All endurance women are pioneers. We’re the first generation of women to push our endurance boundaries, and to take on challenges like these. And the further we go in distance, the closer we get to being on a par with men, as we’re more efficient at burning fat and stamina is one of our strengths. But in the year I was born (1967), the general consensus was that women were too ‘fragile’ to run a marathon. Kathrine Switzer proved this was not the case, by being the first women to officially enter and complete the Boston Marathon. She was famously man-handled by the race manager, who tried to pull her out of the race but went on to finish the in 4.20 and is celebrated as an advocate for positive change and the founder of 261 Fearless, an organisation that uses running to empower and unite women. Read her story here.

We are strong!

We must not underestimate our strength. When we set a goal and achieve it whether it be going from couch to 5K like many of our community, or taking on a seven-day treadmill challenge like ultra-runner, mother and grandmother, Mimi Anderson (story coming soon), we’re making an impact and forcing positive change. As we share our fundraiser pages, our success stories, our smiling race-face pics and medals on social media, the movement gathers momentum, and the ripples of positive energy become a tidal wave of change.

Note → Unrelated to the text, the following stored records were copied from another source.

One subsystem of Rhodosporidium toruloides-GEM_v1.3.0 (SysBioChalmers/MESBcourse), a genome-scale metabolic model of Rhodotorula toruloides NP11: 2736 reactions and 194 genes (part 16 of 17).
The model file names no subsystems; reactions are grouped by the subsystem or pathway that their identifiers have in BiGG, VMH, KEGG or MetaCyc.

reaction | equation | compartment | EC | gene rule | PMID
acetaldehyde transport (reversible) | acetaldehyde [cytoplasm] => acetaldehyde [mitochondrion] | several | - | - | -
acetaldehyde transport (reversible) | acetaldehyde [cytoplasm] => acetaldehyde [extracellular] | several | - | - | -
acetaldehyde transport | acetaldehyde [extracellular] => acetaldehyde [cytoplasm] | several | - | - | -
acetyl-CoA transport | acetyl-CoA [cytoplasm] => acetyl-CoA [nucleus] | several | - | - | -
acetyl-CoA transport (reversible) | acetyl-CoA [nucleus] => acetyl-CoA [cytoplasm] | several | - | - | -
adenosine 3',5'-bisphosphate transport | adenosine 3',5'-bismonophosphate [cytoplasm] => adenosine 3',5'-bismonophosphate [mitochondrion] | several | - | - | -
adenosine 3',5'-bisphosphate transport (reversible) | adenosine 3',5'-bismonophosphate [mitochondrion] => adenosine 3',5'-bismonophosphate [cytoplasm] | several | - | - | -
PAP uniport (reversible) | adenosine 3',5'-bismonophosphate [cytoplasm] => adenosine 3',5'-bismonophosphate [extracellular] | several | - | - | -
PAP uniport | adenosine 3',5'-bismonophosphate [extracellular] => adenosine 3',5'-bismonophosphate [cytoplasm] | several | - | - | -
bicarbonate transport | bicarbonate [cytoplasm] => bicarbonate [nucleus] | several | - | - | -
bicarbonate transport (reversible) | bicarbonate [nucleus] => bicarbonate [cytoplasm] | several | - | - | -
ceramide transport | ceramide-1 (C24) [Golgi] => ceramide-1 (C24) [endoplasmic reticulum] | several | - | - | -
ceramide transport (reversible) | ceramide-1 (C24) [endoplasmic reticulum] => ceramide-1 (C24) [Golgi] | several | - | - | -
ceramide transport | ceramide-2 (C24) [Golgi] => ceramide-2 (C24) [endoplasmic reticulum] | several | - | - | -
ceramide transport (reversible) | ceramide-2 (C24) [endoplasmic reticulum] => ceramide-2 (C24) [Golgi] | several | - | - | -
ceramide transport | ceramide-1 (C26) [Golgi] => ceramide-1 (C26) [endoplasmic reticulum] | several | - | - | -
ceramide transport (reversible) | ceramide-1 (C26) [endoplasmic reticulum] => ceramide-1 (C26) [Golgi] | several | - | - | -
ceramide transport | ceramide-2 (C26) [Golgi] => ceramide-2 (C26) [endoplasmic reticulum] | several | - | - | -
ceramide transport (reversible) | ceramide-2 (C26) [endoplasmic reticulum] => ceramide-2 (C26) [Golgi] | several | - | - | -
D-arabinose transport | D-arabinose [extracellular] => D-arabinose [cytoplasm] | several | - | - | -
D-arabinose transport (reversible) | D-arabinose [cytoplasm] => D-arabinose [extracellular] | several | - | - | -
D-erythrose 4-phosphate transport | D-erythrose 4-phosphate [cytoplasm] => D-erythrose 4-phosphate [mitochondrion] | several | - | - | -
D-erythrose 4-phosphate transport (reversible) | D-erythrose 4-phosphate [mitochondrion] => D-erythrose 4-phosphate [cytoplasm] | several | - | - | -
D-glucosamine 6-phosphate uniport | alpha-D-glucosamine 6-phosphate [extracellular] => alpha-D-glucosamine 6-phosphate [cytoplasm] | several | - | - | -
D-glucosamine 6-phosphate uniport (reversible) | alpha-D-glucosamine 6-phosphate [cytoplasm] => alpha-D-glucosamine 6-phosphate [extracellular] | several | - | - | -
D-sorbitol transport | D-glucitol [extracellular] => D-glucitol [cytoplasm] | several | - | - | -
D-sorbitol transport (reversible) | D-glucitol [cytoplasm] => D-glucitol [extracellular] | several | - | - | -
D-xylose transport | 0.440177 prot_M7WUK2 [cytoplasm] + D-xylose [extracellular] => D-xylose [cytoplasm] | several | - | RHTO_01630 | -
D-xylose transport (reversible) | 0.440177 prot_M7WUK2 [cytoplasm] + D-xylose [cytoplasm] => D-xylose [extracellular] | several | - | RHTO_01630 | -
D-xylose transport | 5.28978 prot_M7X9W8 [cytoplasm] + D-xylose [extracellular] => D-xylose [cytoplasm] | several | - | RHTO_03448 | -
D-xylose transport (reversible) | 5.28978 prot_M7X9W8 [cytoplasm] + D-xylose [cytoplasm] => D-xylose [extracellular] | several | - | RHTO_03448 | -
D-xylose transport | 8.36772 prot_M7WRB9 [cytoplasm] + D-xylose [extracellular] => D-xylose [cytoplasm] | several | - | RHTO_07444 | -
D-xylose transport (reversible) | 8.36772 prot_M7WRB9 [cytoplasm] + D-xylose [cytoplasm] => D-xylose [extracellular] | several | - | RHTO_07444 | -
D-xylose transport | 0.778344 prot_M7WT66 [cytoplasm] + D-xylose [extracellular] => D-xylose [cytoplasm] | several | - | RHTO_06801 | -
D-xylose transport (reversible) | 0.778344 prot_M7WT66 [cytoplasm] + D-xylose [cytoplasm] => D-xylose [extracellular] | several | - | RHTO_06801 | -
D-xylose transport | 0.588653 prot_M7X183 [cytoplasm] + D-xylose [extracellular] => D-xylose [cytoplasm] | several | - | RHTO_06080 | -
D-xylose transport (reversible) | 0.588653 prot_M7X183 [cytoplasm] + D-xylose [cytoplasm] => D-xylose [extracellular] | several | - | RHTO_06080 | -
D-xylose transport | 1.23029 prot_M7WLS1 [cytoplasm] + D-xylose [extracellular] => D-xylose [cytoplasm] | several | - | RHTO_01923 | -
D-xylose transport (reversible) | 1.23029 prot_M7WLS1 [cytoplasm] + D-xylose [cytoplasm] => D-xylose [extracellular] | several | - | RHTO_01923 | -
dADP transport | dADP [cytoplasm] => dADP [nucleus] | several | - | - | -
dADP transport (reversible) | dADP [nucleus] => dADP [cytoplasm] | several | - | - | -
dCDP transport | dCDP [cytoplasm] => dCDP [nucleus] | several | - | - | -
dCDP transport (reversible) | dCDP [nucleus] => dCDP [cytoplasm] | several | - | - | -
deamino-NAD+ diffusion | deamido-NAD(+) [cytoplasm] => deamido-NAD(+) [nucleus] | several | - | - | -
deamino-NAD+ diffusion (reversible) | deamido-NAD(+) [nucleus] => deamido-NAD(+) [cytoplasm] | several | - | - | -
dGDP transport | dGDP [cytoplasm] => dGDP [nucleus] | several | - | - | -
dGDP transport (reversible) | dGDP [nucleus] => dGDP [cytoplasm] | several | - | - | -
dhnpt transport | 7,8-dihydroneopterin [cytoplasm] => 7,8-dihydroneopterin [mitochondrion] | several | - | - | -
dhnpt transport (reversible) | 7,8-dihydroneopterin [mitochondrion] => 7,8-dihydroneopterin [cytoplasm] | several | - | - | -
GCA_025147485.1 (dienerlab/2026_strain_course): glyoxylate assimilation
Organism: an organism or community that the file does not name
5 reactions and 6 genes.

reaction | equation | compartment | EC | gene rule | PMID
carbonate hydro-lyase (carbon-dioxide-forming) | H+ + H2CO3 <-> CO2 + H2O | cytosol | 4.2.1.1 | CP102263_1_1551 and (CP102263_1_1552 or CP102263_1_1557) and CP102263_1_1558 | -
Acetyl-CoA carbon-dioxide ligase | Acetyl-CoA + carboxybiotin -> Malonyl-CoA + BIOT | cytosol | 2.1.3.15 | CP102263_1_2676 | -
3-hydroxypropionate:NADP+ oxidoreductase | H+ + NADPH + 3-Oxopropanoate -> NADP + Hydracrylic acid | cytosol | 1.1.1.298 | CP102263_1_2380 | -
biotin-carboxyl-carrier-protein:carbon-dioxide ligase (ADP-forming) | ATP + H2CO3 + Holo-[carboxylase] -> H+ + ADP + Phosphate + Carboxybiotin-carboxyl-carrier protein | cytosol | 6.3.4.14 | CP102263_1_2676 | -
Acetyl-CoA:carbon-dioxide ligase (ADP-forming) | Acetyl-CoA + Carboxybiotin-carboxyl-carrier protein -> Malonyl-CoA + Holo-[carboxylase] | cytosol | 2.1.3.15 | CP102263_1_2676 | -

The power of Endurance Women

When we stretch ourselves through sport – physically, emotionally and mentally – there is power. And endurance is a pathway to a very big positive change for women individually, and collectively for society. From interviewing ordinary women being extraordinary and from my experience as an endurance athlete, I’ve seen that when we come out of our comfort zone we unleash an inner strength and great things happen. When women push limits the effect in the world is a little different to when a man does this. Women are at the core of creating families, and making change happen from the inside out. This can be catalyst for a powerful movement, creating healthier homes in the workplace and going beyond boundaries both physical and metaphorical – ultimately creating a stronger and happier society where we don’t just live long (kept alive by modern medicine) but we live well.

A Growing Movement

As the community of endurance women grows in numbers, I’m inspired and can’t wait to see what comes next. It’s easy to take for granted that every time we push a little more, when we put on our Lycra, get muddy, and celebrate crossing a finish line the impact we’re having. Each step forward is a step away from self-imposed limitations (and excuses) of age, time, family, work.

Join Us

I’ve focussed on women, but I believe all of us can be more successful in life if we adopt the qualities of an endurance athlete: never giving up, staying in the moment, keeping positive, setting goals, and supporting each other.
Join us and set your next challenge. Be at the start line. Celebrate on the finish line.